Telling coworkers (the married one) you are looking to meet someone interesting can help. It's amazing how people will have friends that would be cool to meet ... and then sit on that information until you stand in the face to ask them for any recommendations.

Tone
This is the advice they tell you when you're pursuing a career. You need to tell people what you're hoping to do. I guess the same could be true of finding a mate.

castalia
10-31-16, 05:38 PM
Well, I was very much like you throughout my 20s. I didn't even lose my virginity until I was 26 so not really interested in guys (apart from romanticizing them from afar) until I turned 30.
Then, after a bad relationship with someone who in hindsight was unstable, I became a love addict for a couple of years and started dating guys with the aim of getting them to "love me back".
I am 34 years old now and after over a year of working on myself, I am now much more clear-headed and focused on my goals rather than whether a relationship will turn up. The less you worry about these things the better. Fall in love with yourself first!

midnightstar
10-31-16, 05:48 PM
Well, I was very much like you throughout my 20s. I didn't even lose my virginity until I was 26 so not really interested in guys (apart from romanticizing them from afar) until I turned 30.
Then, after a bad relationship with someone who in hindsight was unstable, I became a love addict for a couple of years and started dating guys with the aim of getting them to "love me back".
I am 34 years old now and after over a year of working on myself, I am now much more clear-headed and focused on my goals rather than whether a relationship will turn up. The less you worry about these things the better. Fall in love with yourself first!

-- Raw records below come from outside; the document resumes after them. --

D-glucose transport via PEP:Pyr PTS | D-Glucose [extracellular] + Phosphoenolpyruvate [cytosol] ⇌ Pyruvate [cytosol] + D-glucose-6-phosphate [cytosol] | several | - | 1423729_._3_._peg_._75 | -
trehalose transport via PEP:Pyr PTS | Phosphoenolpyruvate [cytosol] + TRHL [extracellular] ⇌ Pyruvate [cytosol] + Trehalose 6-phosphate [cytosol] | several | - | 1423729_._3_._peg_._75 | -
cellobiose transport via PEP:Pyr PTS | Phosphoenolpyruvate [cytosol] + CELB [extracellular] ⇌ Pyruvate [cytosol] + cellobiose 6-phoshate [cytosol] | several | - | ((1423729_._3_._peg_._126 or 1423729_._3_._peg_._171) and 1423729_._3_._peg_._124) or 1423729_._3_._peg_._125 | -
Cadmium-translocating P-type ATPase | H2O [cytosol] + ATP [cytosol] + Cd2+ [cytosol] → ADP [cytosol] + Phosphate [cytosol] + H+ [cytosol] + Cd2+ [extracellular] | several | 3.6.3.3, 3.6.3.46, 3.A.3.-.- | 1423729_._3_._peg_._1531 or 1423729_._3_._peg_._1533 or 1423729_._3_._peg_._1534 | -
ATP phosphohydrolase (glycerol-3-phosphate-importing) | H2O [cytosol] + ATP [cytosol] + Glycerol-3-phosphate [extracellular] → ADP [cytosol] + Phosphate [cytosol] + H+ [cytosol] + Glycerol-3-phosphate [cytosol] | several | 3.6.3.20, 7.6.2.j | 1423729_._3_._peg_._310 or 1423729_._3_._peg_._312 or 1423729_._3_._peg_._311 | -
H2Ot5 | H2O [cytosol] → H2O [extracellular] | several | - | - | -
oligopeptide-transporting ATPase | H2O [cytosol] + ATP [cytosol] + Cys-Gly [extracellular] → ADP [cytosol] + Phosphate [cytosol] + H+ [cytosol] + Cys-Gly [cytosol] | several | 3.6.3.23, 3.A.1.5.- | (1423729_._3_._peg_._1803 or 1423729_._3_._peg_._671) or (1423729_._3_._peg_._1801 or 1423729_._3_._peg_._669) or (1423729_._3_._peg_._1802 or 1423729_._3_._peg_._670) or (1423729_._3_._peg_._1520 or 1423729_._3_._peg_._1730 or 1423729_._3_._peg_._1799 or 1423729_._3_._peg_._317 or 1423729_._3_._peg_._667 or 1423729_._3_._peg_._839) | -
Ammonia transport via diffusion | NH3 [extracellular] ⇌ NH3 [cytosol] | several | - | 1423729_._3_._peg_._483 | -
iron (II) transport via ABC system | H2O [cytosol] + ATP [cytosol] + Fe2+ [extracellular] → ADP [cytosol] + Phosphate [cytosol] + H+ [cytosol] + Fe2+ [cytosol] | several | - | 1423729_._3_._peg_._499 | -
oligopeptide-transporting ATPase | H2O [cytosol] + ATP [cytosol] + Gly-Met [extracellular] → ADP [cytosol] + Phosphate [cytosol] + H+ [cytosol] + Gly-Met [cytosol] | several | 3.6.3.23, 3.A.1.5.- | (1423729_._3_._peg_._1803 or 1423729_._3_._peg_._671) or (1423729_._3_._peg_._1801 or 1423729_._3_._peg_._669) or (1423729_._3_._peg_._1802 or 1423729_._3_._peg_._670) or (1423729_._3_._peg_._1520 or 1423729_._3_._peg_._1730 or 1423729_._3_._peg_._1799 or 1423729_._3_._peg_._317 or 1423729_._3_._peg_._667 or 1423729_._3_._peg_._839) | -
phosphate-transporting ATPase | H2O [cytosol] + ATP [cytosol] + Phosphate [extracellular] ⇌ ADP [cytosol] + 2 Phosphate [cytosol] + H+ [cytosol] | several | 3.6.3.27, 3.A.1.7.-, 7.3.2.1 | (1423729_._3_._peg_._495 or 1423729_._3_._peg_._496) and 1423729_._3_._peg_._492 and 1423729_._3_._peg_._493 and 1423729_._3_._peg_._494 | -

Sadly, this is easier said than done for some people (myself included)

castalia
10-31-16, 05:53 PM
Sadly, this is easier said than done for some people (myself included)

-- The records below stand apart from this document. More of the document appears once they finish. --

54. phosphatidylcholine (1-18:1, 2-16:1) transport, ER membrane-lipid particle
   phosphatidylcholine (1-18:1, 2-16:1) [endoplasmic reticulum membrane] ⇌ phosphatidylcholine (1-18:1, 2-16:1) [lipid particle]

55. phosphatidylcholine (1-16:0, 2-18:1) transport, ER membrane-lipid particle
   phosphatidylcholine (1-16:0, 2-18:1) [endoplasmic reticulum membrane] ⇌ phosphatidylcholine (1-16:0, 2-18:1) [lipid particle]

56. phosphatidylcholine (1-16:1, 2-18:1) transport, ER membrane-lipid particle
   phosphatidylcholine (1-16:1, 2-18:1) [endoplasmic reticulum membrane] ⇌ phosphatidylcholine (1-16:1, 2-18:1) [lipid particle]

57. phosphatidylcholine (1-18:0, 2-18:1) transport, ER membrane-lipid particle
   phosphatidylcholine (1-18:0, 2-18:1) [endoplasmic reticulum membrane] ⇌ phosphatidylcholine (1-18:0, 2-18:1) [lipid particle]

58. phosphatidylcholine (1-18:1, 2-18:1) transport, ER membrane-lipid particle
   phosphatidylcholine (1-18:1, 2-18:1) [endoplasmic reticulum membrane] ⇌ phosphatidylcholine (1-18:1, 2-18:1) [lipid particle]

59. phosphatidylethanolamine (1-16:0, 2-16:1) transport, ER membrane-lipid particle
   phosphatidylethanolamine (1-16:0, 2-16:1) [endoplasmic reticulum membrane] ⇌ phosphatidylethanolamine (1-16:0, 2-16:1) [lipid particle]

60. phosphatidylethanolamine (1-16:1, 2-16:1) transport, ER membrane-lipid particle
   phosphatidylethanolamine (1-16:1, 2-16:1) [endoplasmic reticulum membrane] ⇌ phosphatidylethanolamine (1-16:1, 2-16:1) [lipid particle]

61. phosphatidylethanolamine (1-18:0, 2-16:1) transport, ER membrane-lipid particle
   phosphatidylethanolamine (1-18:0, 2-16:1) [endoplasmic reticulum membrane] ⇌ phosphatidylethanolamine (1-18:0, 2-16:1) [lipid particle]

62. phosphatidylethanolamine (1-18:1, 2-16:1) transport, ER membrane-lipid particle
   phosphatidylethanolamine (1-18:1, 2-16:1) [endoplasmic reticulum membrane] ⇌ phosphatidylethanolamine (1-18:1, 2-16:1) [lipid particle]

63. phosphatidylethanolamine (1-16:0, 2-18:1) transport, ER membrane-lipid particle
   phosphatidylethanolamine (1-16:0, 2-18:1) [endoplasmic reticulum membrane] ⇌ phosphatidylethanolamine (1-16:0, 2-18:1) [lipid particle]

64. phosphatidylethanolamine (1-16:1, 2-18:1) transport, ER membrane-lipid particle
   phosphatidylethanolamine (1-16:1, 2-18:1) [endoplasmic reticulum membrane] ⇌ phosphatidylethanolamine (1-16:1, 2-18:1) [lipid particle]

65. phosphatidylethanolamine (1-18:0, 2-18:1) transport, ER membrane-lipid particle
   phosphatidylethanolamine (1-18:0, 2-18:1) [endoplasmic reticulum membrane] ⇌ phosphatidylethanolamine (1-18:0, 2-18:1) [lipid particle]

66. phosphatidylethanolamine (1-18:1, 2-18:1) transport, ER membrane-lipid particle
   phosphatidylethanolamine (1-18:1, 2-18:1) [endoplasmic reticulum membrane] ⇌ phosphatidylethanolamine (1-18:1, 2-18:1) [lipid particle]

67. 1-acylglycerophosphocholine (16:0) transport, ER membrane-lipid particle
   1-acylglycerophosphocholine (16:0) [endoplasmic reticulum membrane] ⇌ 1-acylglycerophosphocholine (16:0) [lipid particle]

68. 1-acylglycerophosphocholine (16:1) transport, ER membrane-lipid particle
   1-acylglycerophosphocholine (16:1) [endoplasmic reticulum membrane] ⇌ 1-acylglycerophosphocholine (16:1) [lipid particle]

I know. That's why I said it took over one year of diligently working on myself. I am by no means done with this, but glad to have figured it out at 34. Some people never do.

BellaVita
11-01-16, 06:15 AM
Speaking of "falling in love with yourself" - I don't really understand that phrase. I get "love yourself" I'm pretty sure.

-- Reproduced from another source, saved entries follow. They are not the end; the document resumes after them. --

Nucleotide salvage pathway in Lactobacillus iners LactinV 11V1 d
Subsystem of AGORA2 Lactobacillus iners LactinV 11V1 d, a genome-scale metabolic model of Lactobacillus iners LactinV 11V1 d, version 2.01. It holds 4 reactions and 6 genes.
Reactions are grouped by the subsystem they have in other AGORA2 strains.

1. Adenine Phosphoribosyltransferase, EC 2.4.2.7, 2.4.2.8
   Adenine + 5-Phospho-alpha-D-ribose 1-diphosphate → AMP + Diphosphate  (cytoplasm)
   Genes: HMPREF9214_RS04305 or HMPREF9214_RS02930 or WP_006730727.1

2. Guanine Phosphoribosyltransferase, EC 2.4.2.22, 2.4.2.7, 2.4.2.8
   Guanine + 5-Phospho-alpha-D-ribose 1-diphosphate → GMP + Diphosphate  (cytoplasm)
   Genes: HMPREF9214_RS00705

3. Hypoxanthine Phosphoribosyltransferase (Hypoxanthine), EC 2.4.2.8
   Hypoxanthine + 5-Phospho-alpha-D-ribose 1-diphosphate → IMP + Diphosphate  (cytoplasm)
   Genes: HMPREF9214_RS00705

4. uracil phosphoribosyltransferase, EC 2.4.2.9
   5-Phospho-alpha-D-ribose 1-diphosphate + uracil → Diphosphate + UMP  (cytoplasm)
   Genes: (HMPREF9214_RS01215 or upp) and unknown gene

Genes: HMPREF9214_RS04305, HMPREF9214_RS02930, WP_006730727.1, HMPREF9214_RS00705, HMPREF9214_RS01215, upp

And I do love myself(I think?), but I don't have romantic feelings for myself.

When I hear "falling in love with yourself" I imagine someone having intense feelings for themselves.

stef
11-01-16, 06:56 AM
I think its a way of saying " learn to love and accept yourself"

EuropeanADHD
11-01-16, 01:53 PM
Telling coworkers (the married one) you are looking to meet someone interesting can help. It's amazing how people will have friends that would be cool to meet ... and then sit on that information until you stand in the face to ask them for any recommendations.


This may be a cultural difference :) There are maybe two people at work who know I'm single, I would never tell the others :) I imagine it may backfire horribly if you hope for a career progression. When I asked for a promotion some time ago my boss told me that I "should focus on my private life instead". It was offensive, out of place, not very professional :) But I was happy to know she doesn't really have a clue what my private life looks life. If she knew that I'm single and used this argument I would see it as even more hurtful.

dvdnvwls
11-01-16, 03:31 PM
About falling in love with yourself...

I wonder if part of the meaning is the way that when you fall in love you become very positive about and very fascinated with that person.

If it's easier said than done for some people, I suspect those are exactly the people who really need to devote a lot of time and energy to learning to be interested in themselves and love themselves.